Getty Images is changing its business model, and instead of charging users for non-water marked stock, will now provide an embedding application allowing for free use of photos only under certain conditions. As of now, images from the world’s biggest depository of images will be free, a move that has been called cynical, as well as generating protest from photographers who license their material on the site. For those who oppose the logic of the web, Getty’s move is a Hindenburg moment. As I once said some time ago: if your business model is based on preventing others from accessing to your bits, get a new business model.

Does this mean that we are all obliged to offer our services and content for free on the web? Obviously not. Let’s look at what led Getty Images to make this move. Until now, it was necessary to buy a license to access its catalogue. To prevent people from simply taking screen shots of the images in its catalogue, Getty superimposed a watermark on them. But of course once the image had been bought, it could be posted on the web, easily found via a search engine, and then copied.

And this is what happened, meaning that innumerable people around the world have been using Getty’s images without paying for them: the company’s attempts to extract payment in such cases have largely proved fruitless, as well as generating bad publicity.
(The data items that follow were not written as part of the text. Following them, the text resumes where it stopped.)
Paper: PMC13755602 (part 1 of 3)
Gene lists read by software from the paper's tables and supplementary files (Rummagene). Names were converted to human gene symbols, whatever the organism studied; row order is not kept.

Column: mmc1.pdf-6-IFNA1
Genes (5): IFNA2 IFNA4 IFNA6 IFNA5 IFNA7

Column: mmc3.xlsx-DEGs_IIM-Table_S2_Data_quality_DEG_and_GO_analysis_of_spatial_transcriptomics
Genes (533): MX1 LGALS9 POMT2 IGFBP2 RTP4 PLSCR1 BLOC1S3 SP110 SYT11 EPSTI1 DGKA CALML6 TES SRGN RGS14 NPTX2 SFRP2 E2F3 IDH1 VWA1 RELL1 NOG PIM3 CD68 DHCR24 NECTIN2 FAM240C TMEM192 CHST11 IFI44 THEMIS2 CATSPERG MARK1 RARB SPOCK1 SERPINB9 BMP6 SESN2 SAMHD1 UAP1L1 LIMD2 IGFBP7 DYNC1I1 SETD9 DNAJC12 DOC2B PDK4 GBP3 GNG10 CGREF1 HMOX1 SEMA6B CD300A MYO1B PKP2 TMEM256 SLC15A3 IDI2 BEX3 TAPBP EFNA1 ROBO4 ZNF366 RAB6B PIK3AP1 TNNT2 ZBTB43 CCDC194 IMMP1L APOBR CTHRC1 COX4I2 C1QA NOL4L ENPP5 PLEK C2CD2 TNFSF13B HES6 PECAM1 ADAMTS7 SERPINE1 DTX3L WWC2 LOXL2 COXFA4L2 GPX8 SPRY4 RIGI AIF1 ALOX5 COL1A1 CXCR4 ODF2 RHOC CDYL2 PPM1M LILRB2 MS4A6A COL4A1 TCIM SLPI MUSK ALDH1A1 CD209 TOGARAM2 VDR CLSTN3 TAP2 GPT2 AKR1C3 LY6E GDF11 KCNE4 RASIP1 PI4K2B SH2B3 SP100 B2M IL3RA CCDC71L VASP MT1E WIPI1 CCDC80 GBP4 SPI1 HES4 ADAMTSL2 ITGB2 SIGLEC1 PCK2 ALDH1B1 ZNF385A MYOZ2 PPCS MYL11 GIMAP4 GNG11 HTATIP2 VASH1 ABRACL SNX11 MCUB FAM162B PIP4K2A RSAD2 TRANK1 CHRND KCNAB2 HERC5 CYTH4 TBC1D9 AKR1C2 TNC MYD88 CLDN5 TRIM14 LBP HERC6 DHX58 TRIB3 SCN4B CHST1 NMI DIO2 CHRDL2 GBP1 MYO1D IRF7 ADAP2 OLFML2B PARP12 PRUNE2 AKR1B15 MDK IKBIP COL5A2 GPSM3 ZBP1 NINJ2 THY1 THBS4 MAP3K9 ATP2A1 C2 VCAM1 ABI3 APOBEC3G TMEM255B GPRASP2 IFI44L CHRNA1 FCGR3A RAB29 IFI27 OAS3 MYH1 FICD GSTO1 PKN3 HK2 PPP1R18 G6PD ANKRD2 CMPK2 ERAP2 MORN4 NFIL3 FADS3 ST8SIA5 RTN3 PLEKHA4 LAP3 UPP1 BAIAP2 SAT1 ALDH1A3 GSDME TGM2 NUPR1 NBDY TNNI2 FERMT3 TCEAL8 APOL6 SLC50A1 MX2 ETV5 COL3A1 SHISA5 HELZ2 SHFL CASP4 BTN3A2 ARMCX2 STC2 CLEC2B OAS2 IFI35 PPP1R14A TCEAL9 CDK6 DOK2 IFITM3 PTPRJ STK10 PLEKHG3 KLHL34 PDGFB MVB12A AGPAT4 ITGA10 TIGAR TRIM22 ZNF415 PHLDA1 GLRX IFIH1 MT2A SH3PXD2B NANS ARHGEF17 RAB20 ATP1A1 DDN DENND10 MYOF ASPN MSC EIF4EBP1 IFIT3 CLIC1 MAOA AGER ME2 BID LPAR6 CFB CDK18 OXCT1 UCHL1 MICALL2 GSDMD BDH1 MYH10 LYN CXCL10 PPP1R16B NMRAL1 LHFPL2 SHKBP1 SYDE1 B4GALT5 WARS1 MYH3 DLL4 COL18A1 MMP19 MYBPH LOX IFIT1 EDNRB KCNB1 IDO1 HPCAL1 ZNF254 ERG PAG1 IFITM1 FGD2 SCO2 NEDD9 NYAP2 TCN2 PARP9 TUBA1C ATP1B3 EVA1B BTN3A3 C1orf198 EDN1 ARHGAP9 N4BP3 ARF3 TNFRSF1B SEL1L3 CXCL11 NES S100A9 SH3BGRL TTC39A CPM ELF4 SPEGNB NGFR IFI6 NLRC5 VGLL3 TIE1 TDRD7 PLA1A GIMAP7 RASD1 MXRA5 IFI16 DLK1 MECOM TFPI2 ACSL5 CARD6 E2F8 PSMB8 BAK1 RASSF2 LAYN DGKG TMT1B APLN TARS1 MCTP1 BATF2 PSMB9 RAB13 RGS16 FAM43A APEX2 PLA2G2A NFATC4 CMTM8 SLC38A1 FMN1 CASP8 PLAU CNKSR3 MLLT11 RAPGEF5 APOL2 ACLY HBB TM4SF1 CRYM ZNF697 NCOA7 ADAMTS12 GPR4 CCL2 ZFP90 MEIS3 PTRH1 ATF3 PRICKLE2 NQO1 ZNF556 HSPA5 CDC42EP5 TNFAIP3 TRAF4 ARHGAP25 KCNJ8 CHMP5 ISG15 GOLM1 LCP2 TNFSF10 BACE2 TNNT3 OCIAD2 RASGRF2 SERPINA3 DDX60 NPR3 EML2 PLAAT4 PDLIM4 ATP9A NCF4 STAT1 TRIM5 SRPX XAF1 SPIRE1 MRLN LRRN1 SAMD9 TRIM16 GPX3 SMAP2 DDX60L HCLS1 TLE3 THBS1 OAS1 UBE2L6 MPV17L2 GNG5 CISH TMSB10 GJC1 QPRT DNALI1 CES4A LGALS3BP KDR SLC2A1 DDIT3 MYBPC2 EPHB3 SLC9A1 HIP1R PARP10 TMEM59L TYROBP BGN CXCL16 ERO1A UNC93B1 BAZ1A TNNC2 HBA2 ZC3HAV1 IRF9 OASL DEMA1 TYMP GPSM2 GUCY1B1 SGIP1 CD163 AGTRAP CHIC1 BICD1 RGS3 PKP1 CHAC1 BST2 IER5L MLKL LAPTM5 CIMAP1B SMAGP CRYBG1 MAFF POSTN KCTD15 MMRN2 PXDN PLIN5 EHD4 CENPN SMCO4 NPR1 TYRP1 IFIT2 RNF207 C1QC LDHB C11orf96 MS4A4A SELENOS IRX5 AGRN PDLIM1 LAD1 DOCK8 CDKN2C PARP14 CAV1 PLAUR C1QB TRIM21 COL4A2 ISG20 SUSD2 APOL1 VANGL1 ZNFX1 LAMA5 TPM1 CAPN6 LRRC23 NRROS CD109 SF3A3 TRADD USP18 CPPED1 NHERF1 TAP1 ICMT GGT5 PACRG EIF2AK2

Column: mmc3.xlsx-DEGs_DM-Table_S2_Data_quality_DEG_and_GO_analysis_of_spatial_transcriptomics
Genes (544): SLC15A3 MRM1 CASP8 NCF4 CDKN2C BATF2 MORN4 JPT1 DYNC1I1 GHITM IL3RA SLA NDUFC2 PIM3 CD68 GOLM1 NMRAL1 TNFRSF1B NRROS PLAAT4 MLKL CTSD CPPED1 SIX5 DENND10 STX11 SDSL MS4A4A PARP10 COL5A2 HERC5 CRYM SH2B3 SFRP4 ABI3 SHISA5 GCNT2 EIF1AY DDN ACSL5 SNX11 CC2D2A TNFSF10 EIF2AK2 APOL2 CCL8 FGD2 LMNB1 NINJ2 PSD4 RASSF2 TNC SKP2 TSEN15 KIAA1755 DDX3Y PIK3AP1 COL1A1 CHAC1 IRF9 SP110 KCNAB2 CD79B SAMD9 TRIM25 UBE2L6 NFIL3 PSME2 N4BP3 TWF2 TNFRSF10B HSPA5 COL4A1 CORO1A UPP1 PTPRJ LDHB ME2 SPAG7 MAP3K9 TYW2 BGN HK2 HMOX1 SHISA2 LUM IFI6 PARP12 GNG5 DLL4 FADS3 MMRN2 RARB TGM2 C1QB LBP MYH1 B2M FKBPL TYROBP SPOPL LAD1 ASPN NIPAL3 GNG11 PI4K2B GIMAP4 CARD6 CKAP2 MYH3 PRKCA FAM240C CLEC2B MDK TAP2 MYBPH ENPP5 NANS SETD9 C2 ST8SIA5 IDO1 DDIT3 IRX5 FAM43A FSIP1 VCAM1 XRCC4 GPX8 BAZ1A ATP2A1 TOGARAM2 CERCAM RPH3AL INHBE ARMCX2 NMI NCF2 TRIM16 STAT1 CLSTN3 PDGFB HBA2 OAS3 CCDC80 MYL11 SERPINE1 OAS1 PRMT5 BTN3A1 RAB20 NLRC5 HBB MMP11 DDX60L GBP4 BACE2 TCN2 CTHRC1 CNPY3 CAPN8 PSMB9 PPFIA4 MARK4 RNASEL TRAPPC6A PTRH1 PPP1R26 SHFL RIGI SPEGNB CHCHD1 DNAJC12 MOV10 MYOZ2 SECTM1 RTP4 CADM4 MLLT11 TRIM21 UCHL1 COTL1 PPM1K THBS4 DLK1 OCIAD2 GPT2 FPR3 MAFF PPM1M SESN2 PSMB8 UNC93B1 SEMA6B BST2 MICALL2 SCGB1D2 IGFBP2 CDC42EP5 POLD4 BEX3 LILRB2 GLRX5 RELL1 C14orf180 ASPH TXNDC17 ALDH1A1 TFPI2 STK10 DNALI1 ELF4 DHCR24 TPM1 CREB3L2 CXCL16 OASL WWC2 ABRACL LRRC23 FAM167B ZNF366 GPSM2 IFITM3 MCUB C1QC GCDH LAMA5 MYD88 RGS14 RAB13 TOR4A FCGR3A RHBDF2 PAIP2B CD163 HMGB2 PDLIM1 CNKSR3 SELENBP1 GIMAP1 RMI2 SASH3 DPM3 WARS1 IDI2 IFI44L PLSCR1 SLPI AIF1 COL3A1 MT2A MYBPC2 CISH TIE1 RSAD2 MNDA AGRN PIP4K2A IFIH1 TCIM ZNF415 TRIM11 AKR1C3 DDX60 ARHGAP9 SLC38A1 IFI35 RGS11 DOK2 THY1 ZNF254 KDM5D TACC3 CCND3 THEMIS2 TMEM88 GBP3 PLIN5 LCP2 APOBEC3G LGALS3BP DOCK8 CD74 CAPZA1 CTF1 MYH10 KLHL34 HTATIP2 RNF187 IFITM1 CATSPERG TRANK1 ZNF428 DCXR TRAFD1 PRKAR1B MPEG1 TDRD7 SELENOS SCN2B OXCT1 CHMP5 MT1E CHRDL2 CRYBG1 ITGB6 RAPGEF5 BTN3A2 CXCL10 LYN BICD1 PARP14 NHERF1 TNNT2 PLAU SMCO4 CES4A NDUFA13 PCK2 ST6GALNAC4 CASP4 CLIC1 IFI27 QPRT LAP3 NOL4L CALML6 PLEKHA4 SPOCK1 CXCL11 KLHDC8B CYTH4 BTN3A3 EPHB3 FAM107A ERG GSDMD APOL6 SERPINB9 TNNT3 TMEM256 SCO2 FCN3 APLN GNG10 TST NEDD9 DHX58 ARHGEF15 CCL2 S100A9 ARHGAP25 NBDY GDF15 BDNF CD209 HELZ2 TUBA1C POSTN ZNF419 BLOC1S3 IFIT2 USP18 SPI1 ISG20 OAS2 TMSB10 RALB ZNF556 MS4A6A SPOCK2 CGAS PTPN11 GBP1 SYN2 EPSTI1 ADAMTSL2 WIPI1 RNF207 TTC39A IKBIP RASIP1 IMMP1L PLA2G4F ZNFX1 ZNF770 ATP5IF1 ADAP2 SIGLEC1 AKR1C2 ATF3 MXRA5 CAPN6 CAPN5 ALDH1B1 SNCA SCN4B TARS1 LIMD2 LGALS9 PKP2 RGS3 CIMAP1B C1QA GIMAP2 TAPBP NYAP2 COX4I2 CD14 LAYN PLAUR ZC3HAV1 PTN GPR4 MECOM DGKG PADI2 PDCD1LG2 GRIA1 AGER DEMA1 ARHGDIG CREB3L1 G6PD SERF2 PDK4 POLR1H LAIR1 PGAP6 MX1 GPRASP2 TYMP TNFSF13B SPIRE1 TRADD MYH14 MIMS2 TNFRSF12A ROBO4 TCEAL8 SP100 FERMT3 HES4 DTX3L VDR NGFR APOBR PARP9 MEST PPCS IFIT1 CMPK2 GLRX2 CDK18 ZBP1 KCNB1 DIO2 SCD SHKBP1 HERC6 GATA3 MPV17L2 KRT80 TIMELESS PHF11 TNNC2 TNFRSF25 TAP1 ISG15 CHRNA1 TRIM5 MAOA NT5E GLT1D1 RNASE1 RBCK1 CA8 BAIAP2 RNF213 YDJC FAM177A1 ADAR TRIB3 APOL1 MVB12A TRIM14 LOXL2 LY6E PXDN SAMHD1 CCL5 MARCKS LPAR6 MX2 SLC9A1 E2F8 WAS GDF11 ANKRD2 TRIM69 XAF1 PLEK TLE1 TRIM22 EML2 ACLY TMEM192 CGREF1 VASP GSDME PFKFB3 AGTRAP SAT1 CD53 MUSTN1 TMEM40 MMP19 TIAM2 CLDN5 PPP1R14A BAK1 MYL6B BDH1 CHIC1 TMT1B UBA7 UTY CFB CCDC194 RASGRF2 EGR1 NECTIN2 TNNI2 DOC2B CD1D CHLSN TBC1D9 CD300A CHST1 FMC1 CDK6 IRF7 STOX2

Column: mmc3.xlsx-DEGs_OM-Table_S2_Data_quality_DEG_and_GO_analysis_of_spatial_transcriptomics
Genes (461): ATP9A NUDT15 ST6GAL1 NBDY SLITRK4 VCAM1 THY1 IFIT3 ETV5 ABLIM3 BAIAP2 RSAD2 ZDHHC1 BOLA3 ATOX1 LAP3 FAM240C ERG MARK1 LRRC23 SLPI SYDE1 ENPP5 BMP6 NLRC5 TM4SF1 TMEM255B HIP1R DACH1 TMEM59L GNG2 GSDME AKR1C2 TPM4 CRYBG1 RAPGEF5 ITGAV MKRN2OS NPTX2 ACTN1 TIMM8B TMEM91 MDK KCNJ8 OAS1 DOK2 INKA2 GPR4 MPV17L2 CDH5 IFI16 TMT1B VEGFC NINJ2 FAM43A BEX3 TRIM16 HHEX PI4K2B B2M VWA1 MYBPH SOD2 TIPE1 SMAGP NAP1L2 MBOAT2 GLRX CDK18 NOL4L RAB13 SMCO4 EML2 TMEM120A DLL4 ANKRD2 AGRN BGN FMO3 CLIC4 GNG11 UGGT2 SCGB1D2 IRF9 ATP2B2 NQO1 PLIN5 CISH TCEAL9 IFITM10 IL3RA ROBO4 ZNF697 SETD9 STAT1 TMEM192 MYH7 ICMT XAF1 MYO1B C11orf96 LDHB MLLT11 COL4A1 COX4I2 NECTIN2 ADGRL4 PRUNE2 TRIB3 HBA2 ADGRF5 PKP1 EPHA2 SIGLEC1 DIO2 BAK1 FTCDNL1 MYBPC2 DDN BOK GPSM3 TFPI2 BCL6B IDO1 ATF3 CNKSR3 LY6E S100A6 AGAP2 SH2B3 MARCKSL1 AGTRAP DYNC1I1 CAV1 THBS4 CPPED1 SRPX IER5L C1QA TMEM256 SELENOS ADAP2 INPP5J ITGA1 FXYD4 PAIP2B CENPN APLN NYAP2 HIC1 TBC1D9 HBB SERF2 APOD ADAMTS12 IDI2 TYRP1 FAM241A KCNB1 DENND10 IMMP1L HMOX1 THBS1 POLD4 GJC1 MAOA CMPK2 IFIH1 PDLIM1 IL10RB ARHGEF17 MECOM OAS3 TPM1 CDKN2C SPIRE1 CXCL16 PLA1A CDC42EP5 RGL3 TST IDH1 IFI44 SNAI3 IGFBP2 SMAD6 ME2 ZNF835 CC2D2A GOLM1 LIMD2 C2CD2 TGM2 HERC6 PRICKLE2 PLEKHG3 EHD2 MYH3 BST2 PITPNM1 CALD1 IFNAR2 RASSF2 BLOC1S3 EDN1 SCO2 RAB6B LBP MYL11 TMSB10 ISG15 DIPK2B TNNT2 TCEAL8 ANXA3 KCTD15 HMGCS2 FAM162B S100A9 TEAD2 LAMA5 GSTO1 EGFL7 CLIC1 RHOD TTC39A UPP1 KCNAB2 TUBA1C TCN2 PAG1 IFITM3 GNG10 PDGFB GPT2 MYH10 LRRN1 ALDH1A1 CTF1 CLEC2B PACRG MYH1 COL18A1 SRGN RELL1 CYBA SHFL SPEGNB IFI44L ZNF415 CLDN5 ITGB2 NEDD9 PKN3 VASH1 LCP2 WWC2 TNNI2 MMRN2 LACTB NPR1 IL18 EFNA1 FABP4 LOXL2 LOX EDNRB OAS2 RAB20 PECAM1 RNF207 MYO1D RYR3 MYD88 SH3BGRL2 CTHRC1 MCTP1 NPR3 CX3CL1 IRX5 CNN1 ADA2 STEAP4 ZFP90 SYT11 GUCY1A2 TNC AGMAT NFATC4 POMT2 CASP8 COXFA4L2 IGFBP7 SLC38A1 ST8SIA5 TMEM126A CCL2 APEX2 TRPV3 BTN3A2 CRYM MYL12A FADS3 EFEMP2 SLC41A1 TOGARAM2 GON7 PPP1R14A BDNF TMEM88 PDLIM2 PDK4 HSPB7 ASPN OXCT1 HK2 VGLL3 NES HPCAL1 MEOX1 SEL1L3 DEMA1 CHIC1 MFNG N4BP3 SERPINE1 ARHGAP25 TDRP PLAAT4 PLA2G4F SEMA6B MYH2 TAP2 RIPOR3 IFT25 ACTN3 RASGRF2 ISG20 MYH14 PLA2G2A VAMP8 CD93 TMEM74B ARMCX2 CALML6 SCN2B CD109 NID2 IFI35 SESN2 CYTH4 SPRY4 PSMB8 TCIM ACTA2 SHANK3 SCN4B NEURL1B TIE1 DNAJC12 PPP1R16B C1QB HOMER3 MT2A NMRAL1 SLC9A1 PKP2 KALRN LGALS9 PHACTR2 TNFRSF25 TNNT3 SLC50A1 CES4A MYOZ2 RGS3 DHCR24 DOC2B GGT5 PLEKHB1 KLHL34 RASIP1 ACSL5 PPCS PRXL2A BCO2 IFI6 SERPINA3 MX1 RBP1 HELZ2 GUCY1B1 MVB12A BDH1 TES RTN3 ITGA6 RHOC NRROS NHERF1 IGFN1 PKN1 QPRT TLE3 IFI27 PSMB9 SPOCK1 E2F8 HIGD1B VWF ALDH1B1 ATP1B3 ADAM15 HCLS1 BICD1 COPS9 PXDN SPAG16 CIMAP1B MIEN1 IGFBP3 TYMP NPPA ACAP1 MORN4 RSPO3 NRARP ABI3 ZNF254 GDF11 PTPRJ SAMD9L ACTG2 COL4A2 KDR MICALL2 IL31RA MAPK11 UBE2L6 TNNC2 GPX3 AGPAT4 PTRH1 AKR1C3 CDK6 ARHGEF15 TAP1 UCHL1 ATP2A1 VASP EPSTI1 STK10 GJA4 LAD1 BACE2 SLC15A3 NGFR PIM3 HTATIP2 VANGL1 BAZ1A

The previous situation was lose-lose-lose: Getty Images seemed unable to come up with a business model that would attract sufficient numbers of customers prepared to pay for its services, while the photographers and illustrators responsible for many of those images never got paid. At the same time, anybody using a Getty image they had acquired without paying, faced possible legal action and a fine they would never be able to pay.

So from here on, non-commercial bloggers and web site managers can use just about any image in Getty’s catalogue by using a specific embedding code. So, as long as you aren’t making any money out of the use of one of Getty’s images, there’s no problem. And they haven’t been too shy about it: there are plenty of images available for embedding in Getty’s catalogue. The but here is that in reality anybody using one of the company’s images is allowing Getty Images control over a part of their website. Getty Images reserves the right to remove the image at its discretion, as well as planting advertisements in it; something that not every page owner will be prepared to accept.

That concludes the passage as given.